Most regulations involving the production and sale of food require either a best before date or a use by date to be clearly labelled on each of the products you sell to customers. In the food industry itself, this expiry date is commonly also referred to as the “shelf life” of the product.

Depending on your product, you’ll need to define either a “best before” date or a “use by date”.

A use by date is the date by which the product can be safely consumed, provided it has been stored and handled in the correct way. If a use by date on a product is expired, it is generally disposed of. Use by dates are generally legally required on foods that go off quickly, such as meat and fish.

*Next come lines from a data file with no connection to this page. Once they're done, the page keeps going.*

Propanoate metabolism in Acidaminococcus fermentans DSM 20731
Subsystem of Acidaminococcus fermentans DSM 20731 (complicatedZ/CGP), a genome-scale metabolic model of Acidaminococcus fermentans DSM 20731. It holds 34 reactions and 21 genes.
The model file names no subsystems; reactions are grouped by the subsystem or pathway that their identifiers have in BiGG, VMH, KEGG or MetaCyc.

1. (S)-Methylmalonate semialdehyde:NAD+ oxidoreductase (CoA-propanoylating), EC 1.2.1.27
   Coenzyme A + (S)-Methylmalonate semialdehyde + Nicotinamide adenine dinucleotide -> Carbon dioxide + Nicotinamide adenine dinucleotide - reduced + Propanoyl-CoA  (cytosol)

2. Phosphate acetyltransferase, EC 2.3.1.8
   hydrogenphosphate + Propanoyl-CoA -> Coenzyme A + Propanoyl phosphate  (cytosol)
   Genes: g.2555.peg.128

3. Propionate kinase, EC 2.7.2.1
   ADP + Propanoyl phosphate -> ATP + Propionate  (cytosol)
   Genes: g.2555.peg.298

4. Acetyl Coenzyme A Synthase (Propionate), EC 6.2.1.17
   ATP + Coenzyme A + Propionate -> AMP + Propanoyl-CoA + Diphosphate  (cytosol)
   Genes: g.23271.CDS.2140

5. Propionyl-CoA carboxylase, EC 6.4.1.3
   ATP + Bicarbonate + Propanoyl-CoA -> ADP + proton + (S)-methylmalonyl-CoA(5-) + hydrogenphosphate  (cytosol)
   Genes: BQ2674_RS04190

6. S 2 Methyl 3 oxopropanoyl CoA pyruvate carboxyltransferase
   (S)-methylmalonyl-CoA(5-) + Pyruvate -> Oxaloacetate + Propanoyl-CoA  (cytosol)
   Genes: g.2555.peg.593

7. Malonyl CoA pyruvate carboxytransferase
   Acetyl-CoA + Oxaloacetate -> Malonyl-CoA + Pyruvate  (cytosol)
   Genes: g.2555.peg.593

8. Malonyl CoA pyruvate carboxytransferase
   Malonyl-CoA + Pyruvate -> Acetyl-CoA + Oxaloacetate  (cytosol)
   Genes: g.2555.peg.593

9. Acetyl-CoA:acetoacetyl-CoA transferase, reversible, EC 2.8.3.8
   Acetoacetate + Acetyl-CoA -> Acetoacetyl-CoA + Acetate  (cytosol)
   Genes: DJ41_RS18790 and unknown gene

10. Acetyl-CoA:acetoacetyl-CoA transferase, reversible, EC 2.8.3.8
   Acetoacetyl-CoA + Acetate -> Acetoacetate + Acetyl-CoA  (cytosol)
   Genes: DJ41_RS18790 and unknown gene

11. Acetoacetyl Coenzyme A:Acetate Coa-Transferase, EC 6.2.1.16
   Acetoacetate + ATP + Coenzyme A -> Acetoacetyl-CoA + AMP + Diphosphate  (cytosol)
   Genes: (g.2555.peg.1802 or g.2555.peg.1860) and unknown gene

12. S 2 Methyl 3 oxopropanoyl CoA pyruvate carboxyltransferase
   Oxaloacetate + Propanoyl-CoA -> (S)-methylmalonyl-CoA(5-) + Pyruvate  (cytosol)
   Genes: g.2555.peg.593

13. methylisocitrate lyase, EC 4.1.3.30
   Pyruvate + Succinate -> (2S,3R)-3-hydroxybutane-1,2,3-tricarboxylate  (cytosol)
   Genes: DJ41_RS09435

14. methylisocitrate lyase, EC 4.1.3.30
   (2S,3R)-3-hydroxybutane-1,2,3-tricarboxylate -> Pyruvate + Succinate  (cytosol)
   Genes: DJ41_RS09435

15. 2-Methylisocitrate Dehydratase, EC 4.2.1.99
   (2S,3R)-3-hydroxybutane-1,2,3-tricarboxylate -> (Z)-but-2-ene-1,2,3-tricarboxylate + Water  (cytosol)
   Genes: DJ41_RS16690

16. 2-methylisocitrate dehydratase, EC 4.2.1.99
   (Z)-but-2-ene-1,2,3-tricarboxylate + Water -> (2S,3R)-3-hydroxybutane-1,2,3-tricarboxylate  (cytosol)

17. 2-Methylisocitrate Dehydratase, EC 4.2.1.99
   (Z)-but-2-ene-1,2,3-tricarboxylate + Water -> (2S,3R)-3-hydroxybutane-1,2,3-tricarboxylate  (cytosol)
   Genes: DJ41_RS16690

18. 3-Oxopropanoate:NADP+ oxidoreductase (decarboxylating, CoA-acetylating)
   proton + Malonyl-CoA + Nicotinamide adenine dinucleotide phosphate - reduced -> Coenzyme A + 3-oxopropanoate + Nicotinamide adenine dinucleotide phosphate  (cytosol)
   Genes: g.2555.peg.653

19. 3-Oxopropanoate:NADP+ oxidoreductase (decarboxylating, CoA-acetylating) irreversible
   Coenzyme A + 3-oxopropanoate + Nicotinamide adenine dinucleotide phosphate -> Acetyl-CoA + Carbon dioxide + Nicotinamide adenine dinucleotide phosphate - reduced  (cytosol)

20. 3-Oxopropanoate:NADP+ oxidoreductase (decarboxylating, CoA-acetylating)
   Coenzyme A + 3-oxopropanoate + Nicotinamide adenine dinucleotide phosphate -> proton + Malonyl-CoA + Nicotinamide adenine dinucleotide phosphate - reduced  (cytosol)
   Genes: g.2555.peg.653

21. Propinol Adenylate:Coa Ligase (AMP-Forming) Ec:6.2.1.17 Ec:6.2.1.1
   AMP + proton + Propanoyl-CoA -> Propinol adenylate + Coenzyme A  (cytosol)
   Genes: DJ41_RS10300

22. Propinol Adenylate:Coa Ligase (AMP-Forming) Ec:6.2.1.17 Ec:6.2.1.1
   Propinol adenylate + Coenzyme A -> AMP + proton + Propanoyl-CoA  (cytosol)
   Genes: DJ41_RS10300

23. Propionate kinase, EC 2.7.2.1
   ATP + Propionate -> ADP + Propanoyl phosphate  (cytosol)
   Genes: g.2555.peg.298

24. Lactoyl-CoA dehydratase, EC 4.2.1.54
   Lactoyl-CoA -> Water + acryloyl-CoA(4-)  (cytosol)

25. malonate-semialdehyde dehydrogenase (acetylating)
   2-methyl-3-oxopropanoate + Coenzyme A + Nicotinamide adenine dinucleotide -> proton + (R)-methylmalonyl-CoA(5-) + Nicotinamide adenine dinucleotide - reduced  (cytosol)
   Genes: DW52_RS0101560

26. (S)-Methylmalonyl-CoA hydrolase
   Methylmalonate + Coenzyme A + proton -> Water + (S)-methylmalonyl-CoA(5-)  (cytosol)
   Genes: g.1356.peg.424

27. 2-Oxobutanoate formate lyase, EC 2.3.1.54
   2-Oxobutanoate + Coenzyme A -> Formate + Propanoyl-CoA  (cytosol)
   Genes: g.2555.peg.1280

28. S Propane 1 2 diol dehydratase, EC 4.2.1.28
   (S)-propane-1,2-diol -> Water + Propanal  (cytosol)
   Genes: g.23271.CDS.2463 or g.23271.CDS.2747 or g.23271.CDS.2548

29. alcohol dehydrogenase Propanal
   proton + Nicotinamide adenine dinucleotide - reduced + Propanal -> Nicotinamide adenine dinucleotide + 1-Propanol  (cytosol)

30. alcohol dehydrogenase Propanal
   Nicotinamide adenine dinucleotide + 1-Propanol -> proton + Nicotinamide adenine dinucleotide - reduced + Propanal  (cytosol)

31. 2-Hydroxybutyrate:NAD+ Oxidoreductase, EC 1.1.1.27
   2-Hydroxybutyrate + Nicotinamide adenine dinucleotide -> 2-Oxobutanoate + proton + Nicotinamide adenine dinucleotide - reduced  (cytosol)
   Genes: g.2555.peg.322 or g.2555.peg.1787 or g.2555.peg.139

32. 2-Hydroxybutyrate:NAD+ Oxidoreductase, EC 1.1.1.27
   2-Oxobutanoate + proton + Nicotinamide adenine dinucleotide - reduced -> 2-Hydroxybutyrate + Nicotinamide adenine dinucleotide  (cytosol)
   Genes: g.2555.peg.322 or g.2555.peg.1787 or g.2555.peg.139

33. lacaldehyde reductase (S-propane-1,2-diol forming), EC 1.1.1.77
   proton + (S)-lactaldehyde + Nicotinamide adenine dinucleotide - reduced -> (S)-propane-1,2-diol + Nicotinamide adenine dinucleotide  (cytosol)

34. lacaldehyde reductase (S-propane-1,2-diol forming), EC 1.1.1.77
   (S)-propane-1,2-diol + Nicotinamide adenine dinucleotide -> proton + (S)-lactaldehyde + Nicotinamide adenine dinucleotide - reduced  (cytosol)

A best before date on the other hand defines a date up to which the quality of the product can be guaranteed. The product can be consumed after this time, however key characteristics such as color or flavor of the product may be degraded. Best before dates are usually used for food that has a longer shelf life, such as canned goods or dry food.

Why is it important for food manufacturers to calculate accurate food expiry dates?

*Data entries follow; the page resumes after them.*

## Further reactions
  cis,cis-Muconate <=> (S)-5-Oxo-2,5-dihydrofuran-2-acetate (R06989, EC 5.5.1.1). Catalysed by muconate cycloisomerase: LUW76_35925, LUW76_36165.
  2-Oxocyclohexane-1-carbonyl-CoA => Pimeloyl-CoA. 2-Oxocyclohexane-1-carbonyl-CoA + H2O <=> Pimeloyl-CoA (R05592, EC 3.1.2.-). Catalysed by 2-ketocyclohexanecarboxyl-CoA hydrolase: LUW76_05775.
  Succinate + 2-Hydroxy-2,4-pentadienoate => 2-Hydroxy-6-oxonona-2,4-diene-1,9-dioate. 2-Hydroxy-2,4-pentadienoate + Succinate <=> 2-Hydroxy-6-oxonona-2,4-diene-1,9-dioate + H2O (R02603, EC 3.7.1.14). Catalysed by 2-hydroxy-6-oxonona-2,4-dienedioate hydrolase: LUW76_45515, LUW76_45915.
  3-Methyl-cis,cis-hexadienedioate <=> 3-Methylmuconolactone (R09229, EC 5.5.1.1). Catalysed by muconate cycloisomerase: LUW76_35925, LUW76_36165.
  3,4-Dihydroxybenzoate => 3-Carboxy-cis,cis-muconate. 3,4-Dihydroxybenzoate + Oxygen <=> 3-Carboxy-cis,cis-muconate (R01631, EC 1.13.11.3). Catalysed by protocatechuate 3,4-dioxygenase, alpha subunit: pcaG (LUW76_01400), LUW76_25545; protocatechuate 3,4-dioxygenase, beta subunit: pcaH (LUW76_01395), LUW76_25540.
  2-Carboxy-2,5-dihydro-5-oxofuran-2-acetate => 2-Oxo-2,3-dihydrofuran-5-acetate. 2-Carboxy-2,5-dihydro-5-oxofuran-2-acetate <=> 2-Oxo-2,3-dihydrofuran-5-acetate + CO2 (R03470, EC 4.1.1.44). Catalysed by 4-carboxymuconolactone decarboxylase: LUW76_04445, LUW76_21600, LUW76_24395, LUW76_29345, pcaC (LUW76_29420), LUW76_39125, LUW76_44770.
  4-Hydroxybenzoate => 3,4-Dihydroxybenzoate. 4-Hydroxybenzoate + Oxygen + NADPH + H+ <=> 3,4-Dihydroxybenzoate + NADP+ + H2O (R01298, EC 1.14.13.2). Catalysed by p-hydroxybenzoate 3-monooxygenase: LUW76_01420.
  4-Hydroxybenzoyl-CoA => Benzoyl-CoA. 4-Hydroxybenzoyl-CoA + Reduced ferredoxin <=> Benzoyl-CoA + Oxidized ferredoxin + H2O (R05316, EC 1.1.7.1). Catalysed by 4-hydroxybenzoyl-CoA reductase subunit gamma: LUW76_45490.
  3-Hydroxybenzaldehyde => 3-Hydroxybenzoate. 3-Hydroxybenzaldehyde + NAD+ + H2O <=> 3-Hydroxybenzoate + NADH + H+ (R07667, EC 1.2.1.28). Catalysed by benzaldehyde dehydrogenase (NAD): LUW76_03190.
  Cyclohexanone => epsilon-Caprolactone. Cyclohexanone + Oxygen + NADPH + H+ <=> epsilon-Caprolactone + NADP+ + H2O (R02231, EC 1.14.13.22). Catalysed by cyclohexanone monooxygenase: LUW76_05840.
  epsilon-Caprolactone => 6-Hydroxyhexanoic acid. epsilon-Caprolactone + H2O <=> 6-Hydroxyhexanoic acid (R03751, EC 3.1.1.83). Catalysed by epsilon-lactone hydrolase: LUW76_30280, LUW76_44795.
  Adipate semialdehyde => Adipate. Adipate semialdehyde + NADP+ + H2O <=> Adipate + NADPH + H+ (R05099, EC 1.2.1.4). Catalysed by NADP-dependent aldehyde dehydrogenase: LUW76_33655.
  3,4-Dihydroxy-9,10-secoandrosta-1,3,5(10)-triene-9,17-dione => 3-Hydroxy-5,9,17-trioxo-4,5:9,10-disecoandrosta-1(10),2-dien-4-oate. 3,4-Dihydroxy-9,10-secoandrosta-1,3,5(10)-triene-9,17-dione + Oxygen <=> 3-Hydroxy-5,9,17-trioxo-4,5:9,10-disecoandrosta-1(10),2-dien-4-oate (R04597, EC 1.13.11.25). Catalysed by 3,4-dihydroxy-9,10-secoandrosta-1,3,5(10)-triene-9,17-dione 4,5-dioxygenase: LUW76_36065.
  3-Hydroxy-5,9,17-trioxo-4,5:9,10-disecoandrosta-1(10),2-dien-4-oate => 3-[(3aS,4S,7aS)-7a-Methyl-1,5-dioxo-octahydro-1H-inden-4-yl]propanoate. 3-Hydroxy-5,9,17-trioxo-4,5:9,10-disecoandrosta-1(10),2-dien-4-oate + H2O <=> 3-[(3aS,4S,7aS)-7a-Methyl-1,5-dioxo-octahydro-1H-inden-4-yl]propanoate + (2Z,4Z)-2-Hydroxyhexa-2,4-dienoate (R09883, EC 3.7.1.17). Catalysed by 4,5:9,10-diseco-3-hydroxy-5,9,17-trioxoandrosta-1(10),2-diene-4-oate hydrolase: LUW76_09950, LUW76_09965, LUW76_45470.
  2-Chloromaleylacetate => 2-Maleylacetate. 2-Chloromaleylacetate + NADH <=> 2-Maleylacetate + NAD+ + Cl- (R05355, EC 1.3.1.32). Catalysed by maleylacetate reductase: LUW76_21570.
  Phenanthrene-3,4-diol => 2-Hydroxy-2H-benzo[h]chromene-2-carboxylate. Phenanthrene-3,4-diol + Oxygen <=> 2-Hydroxy-2H-benzo[h]chromene-2-carboxylate (R05650, EC 1.13.11.-). Catalysed by extradiol dioxygenase: LUW76_09960.
  (4R,7R)-4-Isopropenyl-7-methyl-2-oxo-oxepanone => (3R)-6-Hydroxy-3-isopropenyl-heptanoate. (4R,7R)-4-Isopropenyl-7-methyl-2-oxo-oxepanone + H2O <=> (3R)-6-Hydroxy-3-isopropenyl-heptanoate (R06390, EC 3.1.1.83). Catalysed by epsilon-lactone hydrolase: LUW76_30280, LUW76_44795.
  3-(3-Hydroxyphenyl)propanoic acid => 3-(2,3-Dihydroxyphenyl)propanoate. 3-(3-Hydroxyphenyl)propanoic acid + Oxygen + NADH + H+ <=> 3-(2,3-Dihydroxyphenyl)propanoate + H2O + NAD+ (R06786, EC 1.14.13.127). Catalysed by 3-(3-hydroxy-phenyl)propionate hydroxylase: LUW76_06895, LUW76_20305.
  3-(2,3-Dihydroxyphenyl)propanoate => 2-Hydroxy-6-oxonona-2,4-diene-1,9-dioate. 3-(2,3-Dihydroxyphenyl)propanoate + Oxygen <=> 2-Hydroxy-6-oxonona-2,4-diene-1,9-dioate (R04376, EC 1.13.11.16). Catalysed by 2,3-dihydroxyphenylpropionate 1,2-dioxygenase: LUW76_33635, LUW76_45510, LUW76_45920.
  Phenylpropanoate => cis-3-(Carboxy-ethyl)-3,5-cyclo-hexadiene-1,2-diol. Phenylpropanoate + Oxygen + NADH + H+ <=> cis-3-(Carboxy-ethyl)-3,5-cyclo-hexadiene-1,2-diol + NAD+ (R06782, EC 1.14.12.19). Catalysed by 3-phenylpropionate/trans-cinnamate dioxygenase ferredoxin reductase component: LUW76_40815, LUW76_41895; 3-phenylpropionate/trans-cinnamate dioxygenase ferredoxin component: LUW76_04155.
  1-Hydroxymethylnaphthalene => 1-Naphthaldehyde. 1-Hydroxymethylnaphthalene + NAD+ <=> 1-Naphthaldehyde + NADH + H+ (R06917, EC 1.1.1.1). Catalysed by alcohol dehydrogenase, propanol-preferring: LUW76_09820, LUW76_32730.
  (2-Naphthyl)methanol => 2-Naphthaldehyde. (2-Naphthyl)methanol + NAD+ <=> 2-Naphthaldehyde + NADH + H+ (R06927, EC 1.1.1.1). Catalysed by alcohol dehydrogenase, propanol-preferring: LUW76_09820, LUW76_32730.
  2-Bromomaleylacetate => 2-Maleylacetate. 2-Bromomaleylacetate + NADH + H+ <=> 2-Maleylacetate + NAD+ + Bromide (R07781, EC 1.3.1.32). Catalysed by maleylacetate reductase: LUW76_21570.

There are a few reasons why it’s a good reason to ensure you are calculating accurate and dependable use by and best before dates for your food manufacturing business:

  1. Food safety - if food goes off before the expiry date, it could make people sick. This is especially important for food that contains meat or fish, as these can cause food poisoning if they’re not fresh.

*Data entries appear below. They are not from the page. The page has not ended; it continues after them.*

One subsystem of AGORA2 Bifidobacterium animalis subsp lactis BS 01, a genome-scale metabolic model of Bifidobacterium animalis subsp lactis BS 01, version 2.01: 15 reactions and 2 genes.

1. Chorismate pyruvate lyase, EC 4.1.3.40
   chorismate -> 4-hydroxybenzoate + Pyruvate  (cytosol)

2. Hydroxybenzoate octaprenyltransferase, EC 2.5.1.39
   4-hydroxybenzoate + all-trans-Octaprenyl diphosphate -> 3-Octaprenyl-4-hydroxybenzoate + Diphosphate  (cytosol)

3. Octaprenyl-hydroxybenzoate decarboxylase, EC 4.1.1.-
   3-Octaprenyl-4-hydroxybenzoate + H+ -> 2-Octaprenylphenol + CO2  (cytosol)

4. 2-Octaprenylphenol hydroxylase (anaerobic)
   2-Octaprenylphenol + 2 ATP + 3 H2O + NAD+ -> 2-Octaprenyl-6-hydroxyphenol + 2 ADP + 3 H+ + NADH + 2 phosphate  (cytosol)

5. 2-octaprenyl-6-hydroxyphenol methylase, EC 2.1.1.222, 2.1.1.64
   2-Octaprenyl-6-hydroxyphenol + S-Adenosyl-L-methionine -> 2-Octaprenyl-6-methoxyphenol + S-Adenosyl-L-homocysteine + H+  (cytosol)

6. 2-octaprenyl-6-methoxyphenol hydroxylase (anaerobic), EC 1.14.13.-
   2-Octaprenyl-6-methoxyphenol + 2 ATP + 3 H2O + NAD+ -> 2-Octaprenyl-6-methoxy-1,4-benzoquinol + 2 ADP + 3 H+ + NADH + 2 phosphate  (cytosol)

7. 2-Octaprenyl-6-methoxy-benzoquinol methylase, EC 2.1.1.201
   2-Octaprenyl-6-methoxy-1,4-benzoquinol + S-Adenosyl-L-methionine -> 2-Octaprenyl-3-methyl-6-methoxy- 1,4-benzoquinol + S-Adenosyl-L-homocysteine + H+  (cytosol)

8. 2-Octaprenyl-3-methyl-6-methoxy-1,4-benzoquinol hydroxylase (anaerobic), EC 1.14.13.-
   2-Octaprenyl-3-methyl-6-methoxy- 1,4-benzoquinol + 2 ATP + 3 H2O + NAD+ -> 2-Octaprenyl-3-methyl-5-hydroxy-6-methoxy-1,4-benzoquinol + 2 ADP + 3 H+ + NADH + 2 phosphate  (cytosol)

9. 3-Dimethylubiquinonol 3-methyltransferase, EC 2.1.1.64
   2-Octaprenyl-3-methyl-5-hydroxy-6-methoxy-1,4-benzoquinol + S-Adenosyl-L-methionine -> S-Adenosyl-L-homocysteine + H+ + Ubiquinol-8  (cytosol)

10. S-adenosylmethione:2-demthylmenaquinone methyltransferase (menaquinone 7), reversed, EC 2.1.1.163
   S-Adenosyl-L-homocysteine + H+ + Menaquinone 7 -> 2-Demethylmenaquinone 7 + S-Adenosyl-L-methionine  (cytosol)

11. 1,4-dihydroxy-2-naphthoate polyprenyltransferase, EC 2.5.1.74
   2-Demethylmenaquinone 7 + CO2 + NADH + Diphosphate -> 1,4-Dihydroxy-2-naphthoate + all-trans-Heptaprenyl diphosphate + NAD+  (cytosol)

12. 1,4-dihydroxy-2-naphthoate octaprenyltransferase (EC 2.5.1.74)
   1,4-Dihydroxy-2-naphthoate + Phytyl diphosphate <-> CO2 + Demethylphylloquinone + H+ + Diphosphate  (cytosol)
   Genes: WP_012619717.1

13. 1,4-dihydroxy-2-naphthoate octaprenyltransferase
   1,4-Dihydroxy-2-naphthoate + all-trans-Octaprenyl diphosphate -> 2-Demethylmenaquinone 8 + CO2 + H+ + Diphosphate  (cytosol)
   Genes: 911598.3.497.peg

14. 1,4-dihydroxy-2-naphthoate octaprenyltransferase, EC 2.5.1.74
   1,4-Dihydroxy-2-naphthoate + H+ + all-trans-Octaprenyl diphosphate -> 2-Demethylmenaquinol 8 + CO2 + Diphosphate  (cytosol)
   Genes: WP_012619717.1

15. S-adenosylmethione:2-demthylmenaquinole methyltransferase (menaquinone 8), EC 2.1.1.163
   2-Demethylmenaquinol 8 + S-Adenosyl-L-methionine -> S-Adenosyl-L-homocysteine + H+ + Menaquinol 8  (cytosol)

Genes: WP_012619717.1, 911598.3.497.peg

Subsystem: Ubiquinone and other terpenoid-quinone biosynthesis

  2. Customer satisfaction - if food goes off before the expiry date, customers will be unhappy. This could damage your reputation and make people less likely to buy from you in the future.

  3. Legal compliance - in some countries, it’s actually against the law to sell food that has passed its expiry date. So it’s important to make sure you’re calculating food expiry dates accurately to avoid any legal problems.

How do I calculate expiry dates for my food products?

If you’re a food manufacturer, there are a few things you need to do to make sure you’re calculating food expiry dates correctly:

  1. Know the shelf life of your products and materials - this is the amount of time that the food can be stored before it starts to deteriorate. Shelf life varies depending on the food, so you need to make sure you know how long each of your products will last. It’s essential to analyse your production process from your raw materials, manufacturing steps and storage of materials during the process.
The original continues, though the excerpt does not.